Find the lines of the listing that contain the string "NADH", and return them.
== Listed entries
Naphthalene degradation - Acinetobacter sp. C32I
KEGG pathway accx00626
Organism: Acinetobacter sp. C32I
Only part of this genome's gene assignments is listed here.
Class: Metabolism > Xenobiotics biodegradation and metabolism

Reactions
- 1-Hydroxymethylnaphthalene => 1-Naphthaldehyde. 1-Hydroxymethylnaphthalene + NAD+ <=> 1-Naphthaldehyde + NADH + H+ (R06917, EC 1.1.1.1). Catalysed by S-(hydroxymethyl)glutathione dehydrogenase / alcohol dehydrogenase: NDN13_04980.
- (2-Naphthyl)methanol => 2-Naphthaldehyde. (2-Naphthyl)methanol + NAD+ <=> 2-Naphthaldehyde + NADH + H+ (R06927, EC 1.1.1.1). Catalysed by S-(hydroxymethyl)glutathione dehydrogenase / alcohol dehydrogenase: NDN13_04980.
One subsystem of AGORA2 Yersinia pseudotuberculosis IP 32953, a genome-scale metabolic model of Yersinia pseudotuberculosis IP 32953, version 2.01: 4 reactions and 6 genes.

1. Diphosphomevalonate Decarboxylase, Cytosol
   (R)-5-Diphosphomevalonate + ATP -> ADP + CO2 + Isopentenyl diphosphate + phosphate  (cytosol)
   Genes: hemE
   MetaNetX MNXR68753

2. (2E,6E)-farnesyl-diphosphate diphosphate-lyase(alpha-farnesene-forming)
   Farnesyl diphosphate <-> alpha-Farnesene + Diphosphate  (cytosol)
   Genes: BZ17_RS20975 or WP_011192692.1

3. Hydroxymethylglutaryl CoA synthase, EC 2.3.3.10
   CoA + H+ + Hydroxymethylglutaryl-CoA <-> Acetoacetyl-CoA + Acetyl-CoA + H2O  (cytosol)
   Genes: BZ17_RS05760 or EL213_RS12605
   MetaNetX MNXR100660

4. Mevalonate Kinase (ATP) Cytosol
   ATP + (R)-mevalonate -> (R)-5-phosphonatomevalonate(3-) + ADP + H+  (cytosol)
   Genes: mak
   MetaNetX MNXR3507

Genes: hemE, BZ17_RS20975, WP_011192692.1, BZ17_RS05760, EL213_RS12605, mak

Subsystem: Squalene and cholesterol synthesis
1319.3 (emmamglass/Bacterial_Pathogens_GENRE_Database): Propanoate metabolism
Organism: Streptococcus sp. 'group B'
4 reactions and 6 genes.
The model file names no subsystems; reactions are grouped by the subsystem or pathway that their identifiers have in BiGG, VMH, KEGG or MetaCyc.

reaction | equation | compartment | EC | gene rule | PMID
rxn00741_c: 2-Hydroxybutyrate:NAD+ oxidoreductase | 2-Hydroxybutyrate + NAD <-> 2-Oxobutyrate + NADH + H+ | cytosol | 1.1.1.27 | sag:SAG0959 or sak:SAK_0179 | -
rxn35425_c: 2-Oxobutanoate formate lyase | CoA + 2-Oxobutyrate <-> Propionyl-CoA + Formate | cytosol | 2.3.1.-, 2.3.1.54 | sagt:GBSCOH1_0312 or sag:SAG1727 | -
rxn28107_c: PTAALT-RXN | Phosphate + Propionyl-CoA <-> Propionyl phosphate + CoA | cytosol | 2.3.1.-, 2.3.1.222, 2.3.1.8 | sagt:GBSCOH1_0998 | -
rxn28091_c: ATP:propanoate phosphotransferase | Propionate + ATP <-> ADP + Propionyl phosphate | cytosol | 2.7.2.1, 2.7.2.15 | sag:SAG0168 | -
====
Response to the task
- 1-Hydroxymethylnaphthalene => 1-Naphthaldehyde. 1-Hydroxymethylnaphthalene + NAD+ <=> 1-Naphthaldehyde + NADH + H+ (R06917, EC 1.1.1.1). Catalysed by S-(hydroxymethyl)glutathione dehydrogenase / alcohol dehydrogenase: NDN13_04980.
- (2-Naphthyl)methanol => 2-Naphthaldehyde. (2-Naphthyl)methanol + NAD+ <=> 2-Naphthaldehyde + NADH + H+ (R06927, EC 1.1.1.1). Catalysed by S-(hydroxymethyl)glutathione dehydrogenase / alcohol dehydrogenase: NDN13_04980.
rxn00741_c: 2-Hydroxybutyrate:NAD+ oxidoreductase | 2-Hydroxybutyrate + NAD <-> 2-Oxobutyrate + NADH + H+ | cytosol | 1.1.1.27 | sag:SAG0959 or sak:SAK_0179 | -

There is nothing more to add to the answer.